The response must be made up of the lines in the entries below that contain "file".

Stored records
╔══

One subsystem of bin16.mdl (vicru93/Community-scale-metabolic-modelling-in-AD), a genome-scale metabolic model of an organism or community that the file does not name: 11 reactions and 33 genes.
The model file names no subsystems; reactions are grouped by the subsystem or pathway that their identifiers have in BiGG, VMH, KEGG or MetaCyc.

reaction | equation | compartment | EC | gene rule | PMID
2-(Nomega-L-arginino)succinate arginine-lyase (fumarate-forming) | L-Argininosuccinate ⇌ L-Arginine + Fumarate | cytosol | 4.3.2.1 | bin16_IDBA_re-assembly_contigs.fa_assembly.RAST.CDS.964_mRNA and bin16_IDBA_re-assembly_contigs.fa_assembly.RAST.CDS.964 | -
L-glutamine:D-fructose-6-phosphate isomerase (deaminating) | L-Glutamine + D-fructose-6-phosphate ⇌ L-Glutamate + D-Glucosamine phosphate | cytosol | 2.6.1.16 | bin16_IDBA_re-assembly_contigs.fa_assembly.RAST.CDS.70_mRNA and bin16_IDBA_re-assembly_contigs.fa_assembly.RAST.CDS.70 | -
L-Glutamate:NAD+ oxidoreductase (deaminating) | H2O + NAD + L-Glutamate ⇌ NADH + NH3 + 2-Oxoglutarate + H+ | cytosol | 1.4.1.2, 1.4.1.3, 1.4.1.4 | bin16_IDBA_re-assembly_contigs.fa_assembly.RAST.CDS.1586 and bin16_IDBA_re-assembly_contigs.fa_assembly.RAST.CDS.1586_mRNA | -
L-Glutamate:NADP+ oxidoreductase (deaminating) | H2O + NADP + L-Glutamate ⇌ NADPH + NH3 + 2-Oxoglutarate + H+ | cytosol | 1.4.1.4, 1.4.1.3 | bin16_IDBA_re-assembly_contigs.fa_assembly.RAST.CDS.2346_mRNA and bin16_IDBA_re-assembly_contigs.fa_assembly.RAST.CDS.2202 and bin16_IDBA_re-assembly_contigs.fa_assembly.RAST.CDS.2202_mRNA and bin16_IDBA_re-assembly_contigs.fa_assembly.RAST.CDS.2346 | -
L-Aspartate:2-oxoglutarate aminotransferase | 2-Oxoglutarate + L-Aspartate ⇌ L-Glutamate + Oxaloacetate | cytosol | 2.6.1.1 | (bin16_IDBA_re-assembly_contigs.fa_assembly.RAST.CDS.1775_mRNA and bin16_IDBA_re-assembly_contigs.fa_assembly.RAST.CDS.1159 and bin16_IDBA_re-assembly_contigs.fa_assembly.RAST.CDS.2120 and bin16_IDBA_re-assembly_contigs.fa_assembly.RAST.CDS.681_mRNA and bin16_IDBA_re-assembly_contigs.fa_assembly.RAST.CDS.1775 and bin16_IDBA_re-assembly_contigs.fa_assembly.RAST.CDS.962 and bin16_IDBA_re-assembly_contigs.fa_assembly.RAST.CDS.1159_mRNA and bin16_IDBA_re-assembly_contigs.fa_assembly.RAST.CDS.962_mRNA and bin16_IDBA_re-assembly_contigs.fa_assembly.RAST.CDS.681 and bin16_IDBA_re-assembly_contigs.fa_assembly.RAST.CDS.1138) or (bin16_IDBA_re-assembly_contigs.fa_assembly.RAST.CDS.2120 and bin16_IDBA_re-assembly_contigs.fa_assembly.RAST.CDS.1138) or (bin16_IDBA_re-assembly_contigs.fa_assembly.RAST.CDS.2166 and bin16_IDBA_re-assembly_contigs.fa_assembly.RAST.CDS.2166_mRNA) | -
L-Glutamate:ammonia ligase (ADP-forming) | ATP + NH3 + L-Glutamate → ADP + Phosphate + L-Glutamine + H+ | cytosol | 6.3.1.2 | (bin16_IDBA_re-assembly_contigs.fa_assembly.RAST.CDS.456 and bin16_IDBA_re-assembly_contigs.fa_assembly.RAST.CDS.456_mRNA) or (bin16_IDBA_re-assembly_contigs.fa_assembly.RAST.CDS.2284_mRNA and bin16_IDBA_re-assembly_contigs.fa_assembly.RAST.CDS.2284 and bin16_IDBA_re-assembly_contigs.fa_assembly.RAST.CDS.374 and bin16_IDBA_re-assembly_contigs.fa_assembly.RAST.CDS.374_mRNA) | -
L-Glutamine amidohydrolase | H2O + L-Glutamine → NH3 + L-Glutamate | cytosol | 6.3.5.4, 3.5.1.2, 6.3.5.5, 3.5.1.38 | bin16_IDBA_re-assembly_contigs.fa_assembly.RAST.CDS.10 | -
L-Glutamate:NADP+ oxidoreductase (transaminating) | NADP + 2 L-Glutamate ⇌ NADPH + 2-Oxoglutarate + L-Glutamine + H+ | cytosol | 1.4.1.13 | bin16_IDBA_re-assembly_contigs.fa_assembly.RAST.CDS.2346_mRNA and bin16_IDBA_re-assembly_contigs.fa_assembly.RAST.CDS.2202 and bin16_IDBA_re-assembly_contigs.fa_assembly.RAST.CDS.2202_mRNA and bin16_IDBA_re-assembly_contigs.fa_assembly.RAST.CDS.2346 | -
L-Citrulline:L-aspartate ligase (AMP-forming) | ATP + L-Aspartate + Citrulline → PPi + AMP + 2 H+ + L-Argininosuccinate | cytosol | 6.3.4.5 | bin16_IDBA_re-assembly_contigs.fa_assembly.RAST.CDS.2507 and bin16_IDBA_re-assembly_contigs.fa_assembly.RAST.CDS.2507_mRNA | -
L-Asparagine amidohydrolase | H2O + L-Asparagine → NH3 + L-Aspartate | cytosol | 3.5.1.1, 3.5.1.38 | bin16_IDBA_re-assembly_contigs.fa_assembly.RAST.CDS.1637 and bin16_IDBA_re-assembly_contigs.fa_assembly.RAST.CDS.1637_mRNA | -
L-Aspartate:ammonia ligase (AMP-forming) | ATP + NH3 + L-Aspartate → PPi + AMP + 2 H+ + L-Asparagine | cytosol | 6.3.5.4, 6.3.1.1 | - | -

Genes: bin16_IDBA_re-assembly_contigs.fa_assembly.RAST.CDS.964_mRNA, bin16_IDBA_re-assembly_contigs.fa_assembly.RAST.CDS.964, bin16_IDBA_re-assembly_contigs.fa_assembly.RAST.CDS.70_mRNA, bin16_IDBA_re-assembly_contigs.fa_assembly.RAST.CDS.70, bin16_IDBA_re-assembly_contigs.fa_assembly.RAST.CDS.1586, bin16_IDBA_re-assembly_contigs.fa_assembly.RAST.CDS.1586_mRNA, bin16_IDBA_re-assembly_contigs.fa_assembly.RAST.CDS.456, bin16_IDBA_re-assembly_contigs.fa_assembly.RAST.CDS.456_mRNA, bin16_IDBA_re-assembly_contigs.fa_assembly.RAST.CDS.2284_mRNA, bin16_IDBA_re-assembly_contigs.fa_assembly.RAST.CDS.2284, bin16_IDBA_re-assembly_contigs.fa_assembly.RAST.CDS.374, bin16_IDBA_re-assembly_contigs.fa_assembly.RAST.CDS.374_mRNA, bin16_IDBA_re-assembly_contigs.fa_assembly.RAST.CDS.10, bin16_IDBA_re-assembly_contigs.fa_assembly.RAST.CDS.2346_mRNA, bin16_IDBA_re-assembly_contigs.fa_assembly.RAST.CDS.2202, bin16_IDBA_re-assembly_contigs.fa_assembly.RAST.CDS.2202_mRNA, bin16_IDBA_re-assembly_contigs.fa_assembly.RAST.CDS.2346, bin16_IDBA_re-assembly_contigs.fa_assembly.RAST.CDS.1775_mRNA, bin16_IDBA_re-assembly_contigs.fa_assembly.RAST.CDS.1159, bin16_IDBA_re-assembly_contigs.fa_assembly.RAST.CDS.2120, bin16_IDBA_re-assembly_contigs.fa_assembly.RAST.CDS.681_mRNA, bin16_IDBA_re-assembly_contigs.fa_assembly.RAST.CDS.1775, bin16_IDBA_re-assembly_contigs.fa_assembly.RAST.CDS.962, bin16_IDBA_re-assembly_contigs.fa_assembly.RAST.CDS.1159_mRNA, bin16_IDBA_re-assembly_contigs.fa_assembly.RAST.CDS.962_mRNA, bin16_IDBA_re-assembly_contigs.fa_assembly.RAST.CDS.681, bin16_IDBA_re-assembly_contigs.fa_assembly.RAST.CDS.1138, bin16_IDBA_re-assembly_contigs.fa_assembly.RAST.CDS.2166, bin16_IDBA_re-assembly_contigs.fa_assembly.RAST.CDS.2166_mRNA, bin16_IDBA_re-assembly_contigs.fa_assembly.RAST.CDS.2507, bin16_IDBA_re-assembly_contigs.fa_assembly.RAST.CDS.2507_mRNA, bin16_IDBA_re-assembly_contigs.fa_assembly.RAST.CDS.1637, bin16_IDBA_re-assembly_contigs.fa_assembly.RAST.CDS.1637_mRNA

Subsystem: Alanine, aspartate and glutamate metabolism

╚══

SOLUTION TO THIS EXERCISE -
One subsystem of bin16.mdl (vicru93/Community-scale-metabolic-modelling-in-AD), a genome-scale metabolic model of an organism or community that the file does not name: 11 reactions and 33 genes.
The model file names no subsystems; reactions are grouped by the subsystem or pathway that their identifiers have in BiGG, VMH, KEGG or MetaCyc.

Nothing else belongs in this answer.